Why Senior-Level Jobs Remain Unfilled

Why Senior-Level Jobs Remain Unfilled . / Credit: Hiring Promotion Image via Shutterstock

Even though the job market may be full of prospective candidates, businesses are having trouble finding employees to fill senior-level roles, a new study finds.

Research from the Career Advisory Board, established by DeVry University, found that 1 in 5 managers with the responsibility for hiring senior-level candidates indicated that few job seekers have the necessary skills and traits their organization is looking for in a candidate.

Instead of a skills gap issue, Alexandra Levit, business and workplace consultant and Career Advisory Board member, said the problem may be more of a communication issue.

"While job seekers in the market may have the appropriate skills for a position, they simply don't effectively communicate the experience and leadership traits sought by hiring managers," Levit said. "Ultimately, senior-level job seekers are underselling themselves; they're not focused on demonstrating higher-order professional skills like strategic thinking and a global perspective."

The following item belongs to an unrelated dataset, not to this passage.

Cucsa.169110 Cucsa.169250 Cucsa.169260 Cucsa.169270 Cucsa.169860 Cucsa.169980 Cucsa.170050 Cucsa.170720 Cucsa.170730 Cucsa.170840 Cucsa.171640 Cucsa.172130 Cucsa.172220 Cucsa.172250 Cucsa.172970 Cucsa.173590 Cucsa.174100 Cucsa.174140 Cucsa.174360 Cucsa.174380 Cucsa.174460 Cucsa.174530 Cucsa.174580 Cucsa.174620 Cucsa.174650
Cucsa.174780 Cucsa.175320 Cucsa.175370 Cucsa.175410 Cucsa.175430 Cucsa.175460 Cucsa.175500 Cucsa.175520 Cucsa.175730 Cucsa.175780 Cucsa.175810 Cucsa.175900 Cucsa.175910 Cucsa.176100 Cucsa.176110 Cucsa.176170 Cucsa.176180 Cucsa.176200 Cucsa.176320 Cucsa.176370 Cucsa.176380 Cucsa.176500 Cucsa.176810 Cucsa.176820 Cucsa.176870
Cucsa.177090 Cucsa.177170 Cucsa.177340 Cucsa.177410 Cucsa.177480 Cucsa.177510 Cucsa.177560 Cucsa.177590 Cucsa.177690 Cucsa.178130 Cucsa.178140 Cucsa.178180 Cucsa.178210 Cucsa.178300 Cucsa.178330 Cucsa.178410 Cucsa.178610 Cucsa.178650 Cucsa.178660 Cucsa.178900 Cucsa.178920 Cucsa.179740 Cucsa.179760 Cucsa.179990 Cucsa.180120
Cucsa.180130 Cucsa.180200 Cucsa.180480 Cucsa.180500 Cucsa.180550 Cucsa.180580 Cucsa.180970 Cucsa.181060 Cucsa.181150 Cucsa.181720 Cucsa.181760 Cucsa.181870 Cucsa.181920 Cucsa.181970 Cucsa.181980 Cucsa.182100 Cucsa.182150 Cucsa.182640 Cucsa.183430 Cucsa.184270 Cucsa.184340 Cucsa.184410 Cucsa.184510 Cucsa.184660 Cucsa.184770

The research revealed the majority of senior-level job candidates never get professional guidance while searching for work. Nearly 60 percent of the job seekers surveyed rely on their own experience to decide what information to include on applications, résumés and cover letters, rather than seeking advice from others such as career counselors.

In addition, senior-level job candidates tend to look at how positions can fit them, instead of how they can fit positions. The study found that 66 percent include skills mentioned in the job description, while only 34 percent use descriptions of skills and experiences that can be broadly applied to many jobs.

"While gaps continue to exist, if job seekers more proactively engage in professional development and guidance during the job search, they will be more successful in delivering what hiring managers and companies are seeking," said Madeleine Slutsky, chairman of the Career Advisory Board and vice president of Career Services at DeVry University.

[10 Questions You Shouldn't Ask on a Job Interview]

Beyond the immediate need for job candidates to enhance their communications skills, Levit offers several recommendations to boost a job candidate's readiness in today's competitive employment market:

  • Get Management Experience:Ensure that you gain team management experience, even if it means volunteering for a position in which you can oversee a committee or an initiative.
  • Keep Up With World News:Follow news and events taking place on a global scale. Take any opportunity to learn how business is conducted overseas. This could involve interviewing colleagues in other countries, or even living and working briefly overseas to gain first-hand experience.
  • Refresh Tech Skills:It is no longer enough to know how to use a computer and the Internet. Learn the software and get certifications associated with your industry and make sure you're also up-to- date on the latest office applications.
  • Consider a Temporary Position:This may or may not lead to permanent work with that company, but you will become well-versed in the skills, traits and experiences required of executives and can practice honing them for future opportunities.

The research was based on surveys of 516 hiring managers and 541 job seekers.

Follow Chad Brooks on Twitter @cbrooks76 or BusinessNewsDaily @BNDarticles. We're also on Facebook & Google+.

Chad  Brooks
Chad Brooks

Chad Brooks is a Chicago-based freelance writer who has nearly 15 years experience in the media business. A graduate of Indiana University, he spent nearly a decade as a staff reporter for the Daily Herald in suburban Chicago, covering a wide array of topics including, local and state government, crime, the legal system and education. Following his years at the newspaper Chad worked in public relations, helping promote small businesses throughout the U.S. Follow him on Twitter.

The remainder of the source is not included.